Y, sin embargo, conviene recordar de dónde viene todo esto. Porque este horror no nació ayer, ni siquiera nació el horrendo 7 de octubre en que Hamás secuestró y asesinó a miles de personas inocentes. Lo que hoy vivimos tiene raíces que se hunden en decisiones tomadas hace más de ochenta años, cuando las potencias vencedoras de la Segunda Guerra Mundial -con Estados Unidos y el Reino Unido al frente-, impusieron una solución “salomónica” a un problema que ni entendían ni les afectaba directamente al elegir Palestina, una tierra ya habitada, para saldar su deuda moral con el pueblo judío. Y lo hicieron, como tantas veces en la historia, a costa de otros.

Y de aquellos polvos, estos lodos. Lo que nació como un gesto de reparación se convirtió con el tiempo, en una herida abierta que nunca ha dejado de sangrar. Y lo peor es que la comunidad internacional, incluida Europa, ha preferido siempre mirar hacia otro lado mientras Israel avanzaba en su colonización violenta, confiando en que los acuerdos, las resoluciones y los llamamientos a la paz bastaran para contener el fuego. Pero el fuego sigue ahí, devorando vidas cada día, mientras las potencias -unas por interés y otras por miedo-, miden cada palabra para no molestar a Israel.

Creo que este diagnóstico podrá ser compartido casi por cualquiera que no esté bajo la influencia ideológica de Ayuso, Tellado, Abascal y sus secuaces, pero en este drama hay algo que me indigna profundamente y es la facilidad que tienen algunos sectores de la llamada “izquierda divina” -esa que parece hablar siempre desde un púlpito moral inmaculado- para utilizar el sufrimiento palestino como herramienta de desgaste político. Me refiero, sin rodeos, a Podemos y, en particular, a su líder más estridente, Ione Belarra.

Cada vez que la escucho acusar al Gobierno de España de complicidad con el sionismo o de falta de valentía ante Israel, me recorre una mezcla de enfado y tristeza. Enfado, porque no se puede ser tan frívolo ante un drama de tal magnitud. Y tristeza, porque demuestra hasta qué punto una parte de la izquierda ha decidido instalarse en la caricatura, en el grito vacío y en la épica de Twitter. Porque creo que no se puede pedir a un Gobierno responsable que actúe como si España fuera una potencia militar, ni que ponga en riesgo vidas o intereses estratégicos por un gesto simbólico. Lo último ha sido la crítica por la decisión de no acompañar a una flotilla que pretendía romper el bloqueo de Gaza. Según Podemos, la fragata española enviada al Mediterráneo debía haber continuado su ruta “como muestra de solidaridad”. ¿De verdad creen que un buque de la Armada española debía desafiar al ejército israelí en nombre de la “coherencia política”? ¿Qué pretendían, exactamente? ¿Un enfrentamiento armado?
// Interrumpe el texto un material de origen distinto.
124. Lysophospholipase L1 (2-acylglycerophosphoglycerol, n-C14:1)
   1-Acyl-sn-glycero-3-phosphoglycerol (n-C14:1) + H2O -> Glycerophosphoglycerol + H+ + tetradecenoate (n-C14:1)  (cytosol)
   Genes: g.241256.CDS.3146 or g.241256.CDS.2744 or g.241256.CDS.87

125. Lysophospholipase L1 (2-acylglycerophosphoglycerol, n-C16:0)
   1-Acyl-sn-glycero-3-phosphoglycerol (n-C16:0) + H2O -> Glycerophosphoglycerol + H+ + Hexadecanoate (n-C16:0)  (cytosol)
   Genes: g.241256.CDS.87 or g.241256.CDS.2744 or g.241256.CDS.3146

126. Lysophospholipase L1 (2-acylglycerophosphoglycerol, n-C16:1)
   1-Acyl-sn-glycero-3-phosphoglycerol (n-C16:1) + H2O -> Glycerophosphoglycerol + H+ + Hexadecenoate (n-C16:1)  (cytosol)
   Genes: g.241256.CDS.87 or g.241256.CDS.2744 or g.241256.CDS.3146

127. Lysophospholipase L1 (2-acylglycerophosphoglycerol, n-C18:0)
   1-Acyl-sn-glycero-3-phosphoglycerol (n-C18:0) + H2O -> Glycerophosphoglycerol + H+ + octadecanoate (n-C18:0)  (cytosol)
   Genes: g.241256.CDS.2744 or g.241256.CDS.3146 or g.241256.CDS.87

128. Lysophospholipase L1 (2-acylglycerophosphoglycerol, n-C18:1)
   1-Acyl-sn-glycero-3-phosphoglycerol (n-C18:1) + H2O -> Glycerophosphoglycerol + H+ + octadecenoate (n-C18:1)  (cytosol)
   Genes: g.241256.CDS.87 or g.241256.CDS.2744 or g.241256.CDS.3146

129. Lysophospholipase L2 (2-acylglycerophosphotidate, n-C12:0), EC 3.1.1.5
   2-dodecanoyl-sn-glycerol 3-phosphate + H2O -> laurate + Glycerol 3-phosphate + 2 H+  (cytosol)
   Genes: g.241256.CDS.3146 or g.241256.CDS.2744 or g.241256.CDS.87

130. Lysophospholipase L2 (2-acylglycerophosphotidate, n-C14:0), EC 3.1.1.5
   2-tetradecanoyl-sn-glycerol 3-phosphate + H2O -> Glycerol 3-phosphate + 2 H+ + tetradecanoate (n-C14:0)  (cytosol)
   Genes: g.241256.CDS.2744 or g.241256.CDS.3146 or g.241256.CDS.87

131. Lysophospholipase L2 (2-acylglycerophosphotidate, n-C14:1), EC 3.1.1.5
   2-tetradec-7-enoyl-sn-glycerol 3-phosphate + H2O -> Glycerol 3-phosphate + 2 H+ + tetradecenoate (n-C14:1)  (cytosol)
   Genes: g.241256.CDS.87 or g.241256.CDS.3146 or g.241256.CDS.2744

132. Lysophospholipase L2 (2-acylglycerophosphotidate, n-C16:0), EC 3.1.1.5
   2-hexadecanoyl-sn-glycerol 3-phosphate + H2O -> Glycerol 3-phosphate + 2 H+ + Hexadecanoate (n-C16:0)  (cytosol)
   Genes: g.241256.CDS.3146 or g.241256.CDS.2744 or g.241256.CDS.87

133. Lysophospholipase L2 (2-acylglycerophosphotidate, n-C16:1)
   2-hexadec-9-enoyl-sn-glycerol 3-phosphate + H2O -> Glycerol 3-phosphate + 2 H+ + Hexadecenoate (n-C16:1)  (cytosol)
   Genes: g.241256.CDS.2744 or g.241256.CDS.3146 or g.241256.CDS.87

134. Lysophospholipase L2 (2-acylglycerophosphotidate, n-C18:0), EC 3.1.1.5
   2-octadecanoyl-sn-glycerol 3-phosphate + H2O -> Glycerol 3-phosphate + 2 H+ + octadecanoate (n-C18:0)  (cytosol)
   Genes: g.241256.CDS.87 or g.241256.CDS.2744 or g.241256.CDS.3146

135. Lysophospholipase L2 (2-acylglycerophosphotidate, n-C18:1)
   2-octadec-11-enoyl-sn-glycerol 3-phosphate + H2O -> Glycerol 3-phosphate + 2 H+ + octadecenoate (n-C18:1)  (cytosol)
   Genes: g.241256.CDS.2744 or g.241256.CDS.3146 or g.241256.CDS.87

136. Lysophospholipase L2 (2-acylglycerophosphoethanolamine, n-C12:0)
   2-Acyl-sn-glycero-3-phosphoethanolamine (n-C12:0) + H2O -> laurate + sn-Glycero-3-phosphoethanolamine + H+  (cytosol)
   Genes: g.241256.CDS.2744 or g.241256.CDS.3146 or g.241256.CDS.87

137. Lysophospholipase L2 (2-acylglycerophosphoethanolamine, n-C14:0)
   2-Acyl-sn-glycero-3-phosphoethanolamine (n-C14:0) + H2O -> sn-Glycero-3-phosphoethanolamine + H+ + tetradecanoate (n-C14:0)  (cytosol)
   Genes: g.241256.CDS.2744 or g.241256.CDS.3146 or g.241256.CDS.87

138. Lysophospholipase L2 (2-acylglycerophosphoethanolamine, n-C14:1)
   2-Acyl-sn-glycero-3-phosphoethanolamine (n-C14:1) + H2O -> sn-Glycero-3-phosphoethanolamine + H+ + tetradecenoate (n-C14:1)  (cytosol)
   Genes: g.241256.CDS.3146 or g.241256.CDS.2744 or g.241256.CDS.87

139. Lysophospholipase L2 (2-acylglycerophosphoethanolamine, n-C16:0), EC 3.1.1.5
   2-Acyl-sn-glycero-3-phosphoethanolamine (n-C16:0) + H2O -> sn-Glycero-3-phosphoethanolamine + H+ + Hexadecanoate (n-C16:0)  (cytosol)
   Genes: g.241256.CDS.87 or g.241256.CDS.2744 or g.241256.CDS.3146

140. Lysophospholipase L2 (2-acylglycerophosphoethanolamine, n-C16:1)
   2-Acyl-sn-glycero-3-phosphoethanolamine (n-C16:1) + H2O -> sn-Glycero-3-phosphoethanolamine + H+ + Hexadecenoate (n-C16:1)  (cytosol)
   Genes: g.241256.CDS.87 or g.241256.CDS.2744 or g.241256.CDS.3146

141. Lysophospholipase L2 (2-acylglycerophosphoethanolamine, n-C18:0), EC 3.1.1.5
   2-Acyl-sn-glycero-3-phosphoethanolamine (n-C18:0) + H2O -> sn-Glycero-3-phosphoethanolamine + H+ + octadecanoate (n-C18:0)  (cytosol)
   Genes: g.241256.CDS.3146 or g.241256.CDS.2744 or g.241256.CDS.87

142. Lysophospholipase L2 (2-acylglycerophosphoethanolamine, n-C18:1)
   2-Acyl-sn-glycero-3-phosphoethanolamine (n-C18:1) + H2O -> sn-Glycero-3-phosphoethanolamine + H+ + octadecenoate (n-C18:1)  (cytosol)
   Genes: g.241256.CDS.87 or g.241256.CDS.2744 or g.241256.CDS.3146

143. Lysophospholipase L2 (2-acylglycerophosphoglycerol, n-C12:0)
   2-Acyl-sn-glycero-3-phosphoglycerol (n-C12:0) + H2O -> laurate + Glycerophosphoglycerol + H+  (cytosol)
   Genes: g.241256.CDS.2744 or g.241256.CDS.3146 or g.241256.CDS.87

144. Lysophospholipase L2 (2-acylglycerophosphoglycerol, n-C14:0)
   2-Acyl-sn-glycero-3-phosphoglycerol (n-C14:0) + H2O -> Glycerophosphoglycerol + H+ + tetradecanoate (n-C14:0)  (cytosol)
   Genes: g.241256.CDS.87 or g.241256.CDS.3146 or g.241256.CDS.2744

145. Lysophospholipase L2 (2-acylglycerophosphoglycerol, n-C14:1)
   2-Acyl-sn-glycero-3-phosphoglycerol (n-C14:1) + H2O -> Glycerophosphoglycerol + H+ + tetradecenoate (n-C14:1)  (cytosol)
   Genes: g.241256.CDS.87 or g.241256.CDS.2744 or g.241256.CDS.3146

146. Lysophospholipase L2 (2-acylglycerophosphoglycerol, n-C16:0)
   2-Acyl-sn-glycero-3-phosphoglycerol (n-C16:0) + H2O -> Glycerophosphoglycerol + H+ + Hexadecanoate (n-C16:0)  (cytosol)
   Genes: g.241256.CDS.87 or g.241256.CDS.3146 or g.241256.CDS.2744

147. Lysophospholipase L2 (2-acylglycerophosphoglycerol, n-C16:1)
   2-Acyl-sn-glycero-3-phosphoglycerol (n-C16:1) + H2O -> Glycerophosphoglycerol + H+ + Hexadecenoate (n-C16:1)  (cytosol)
   Genes: g.241256.CDS.2744 or g.241256.CDS.3146 or g.241256.CDS.87

148. Lysophospholipase L2 (2-acylglycerophosphoglycerol, n-C18:0)
   2-Acyl-sn-glycero-3-phosphoglycerol (n-C18:0) + H2O -> Glycerophosphoglycerol + H+ + octadecanoate (n-C18:0)  (cytosol)
   Genes: g.241256.CDS.3146 or g.241256.CDS.2744 or g.241256.CDS.87

149. Lysophospholipase L2 (2-acylglycerophosphoglycerol, n-C18:1)
   2-Acyl-sn-glycero-3-phosphoglycerol (n-C18:1) + H2O -> Glycerophosphoglycerol + H+ + octadecenoate (n-C18:1)  (cytosol)
   Genes: g.241256.CDS.87 or g.241256.CDS.2744 or g.241256.CDS.3146

150. Phosphoethanolamine Cytidyltransferase, EC 2.7.7.14
   CTP + O-phosphonatoethanaminium(1-) + H+ -> CDP-ethanolamine(1-) + Diphosphate  (cytosol)
   Genes: g.241256.CDS.1943

Subsystem: Glycerophospholipid metabolism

La política exterior no se construye con impulsos ni con consignas de pancarta. No consiste en gritar más fuerte que los demás, sino en saber moverse en un terreno minado sin perder el rumbo. Y eso, aunque les pese a algunos, es lo que el presidente Sánchez está haciendo, mantener una posición firme y digna -reconociendo al Estado palestino, denunciando los crímenes de guerra, defendiendo en Europa una postura que incomoda a los poderosos-, sin caer en el aventurerismo ni en la teatralidad histriónica de algunas.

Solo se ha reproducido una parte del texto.